What this task involves =>
When you reach the line containing "acetaldehyde-lyase (D-glyceraldehyde-3-phosphate-forming) |" in the entries below, repeat it and each line after it exactly until the entries end.

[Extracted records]
===

One subsystem of filtered-Reactions.tbl (DriesClose/Validation-PaRMMoSaHN), a genome-scale metabolic model of an organism or community that the file does not name: 6 reactions and 7 genes.

reaction | equation | compartment | EC | gene rule | PMID
D-Ribose 1,5-phosphomutase | Ribose 1-phosphate <=> ribose-5-phosphate | cytosol | 5.4.2.7, 2.7.5.6 | HFBJIN_01245 or HFBJIN_16230 | -
butanal:NAD+ oxidoreductase (CoA-acylating) | NAD + CoA + Butanal <=> H+ + NADH + Butyryl-CoA | cytosol | 1.2.1.57 | HFBJIN_01535 or HFBJIN_08875 or HFBJIN_11365 | -
2-Deoxy-D-ribose 1-phosphate 1,5-phosphomutase | deoxyribose-1-phosphate <=> deoxyribose-5-phosphate | cytosol | 5.4.2.7, 2.7.5.6 | HFBJIN_16230 | -
2-deoxy-D-ribose-5-phosphate acetaldehyde-lyase (D-glyceraldehyde-3-phosphate-forming) | deoxyribose-5-phosphate <=> Acetaldehyde + Glyceraldehyde3-phosphate | cytosol | 4.1.2.4 | HFBJIN_16195 or HFBJIN_21050 | -
acetaldehyde:NAD+ oxidoreductase (CoA-acetylating) | NAD + CoA + Acetaldehyde <=> H+ + NADH + Acetyl-CoA | cytosol | 1.2.1.10 | HFBJIN_01535 or HFBJIN_08875 or HFBJIN_11365 | -
D-Ribose 1,5-phosphomutase | Ribose 1-phosphate <=> alpha-D-Ribose 5-phosphate | cytosol | 5.4.2.7, 2.7.5.6 | HFBJIN_01245 or HFBJIN_16230 | -

Genes: HFBJIN_01535, HFBJIN_08875, HFBJIN_11365, HFBJIN_01245, HFBJIN_16230, HFBJIN_16195, HFBJIN_21050

Subsystem: 2'-deoxy-alpha-D-ribose 1-phosphate degradation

===

Answer to the exercise =>
2-deoxy-D-ribose-5-phosphate acetaldehyde-lyase (D-glyceraldehyde-3-phosphate-forming) | deoxyribose-5-phosphate <=> Acetaldehyde + Glyceraldehyde3-phosphate | cytosol | 4.1.2.4 | HFBJIN_16195 or HFBJIN_21050 | -
acetaldehyde:NAD+ oxidoreductase (CoA-acetylating) | NAD + CoA + Acetaldehyde <=> H+ + NADH + Acetyl-CoA | cytosol | 1.2.1.10 | HFBJIN_01535 or HFBJIN_08875 or HFBJIN_11365 | -
D-Ribose 1,5-phosphomutase | Ribose 1-phosphate <=> alpha-D-Ribose 5-phosphate | cytosol | 5.4.2.7, 2.7.5.6 | HFBJIN_01245 or HFBJIN_16230 | -

Genes: HFBJIN_01535, HFBJIN_08875, HFBJIN_11365, HFBJIN_01245, HFBJIN_16230, HFBJIN_16195, HFBJIN_21050

Subsystem: 2'-deoxy-alpha-D-ribose 1-phosphate degradation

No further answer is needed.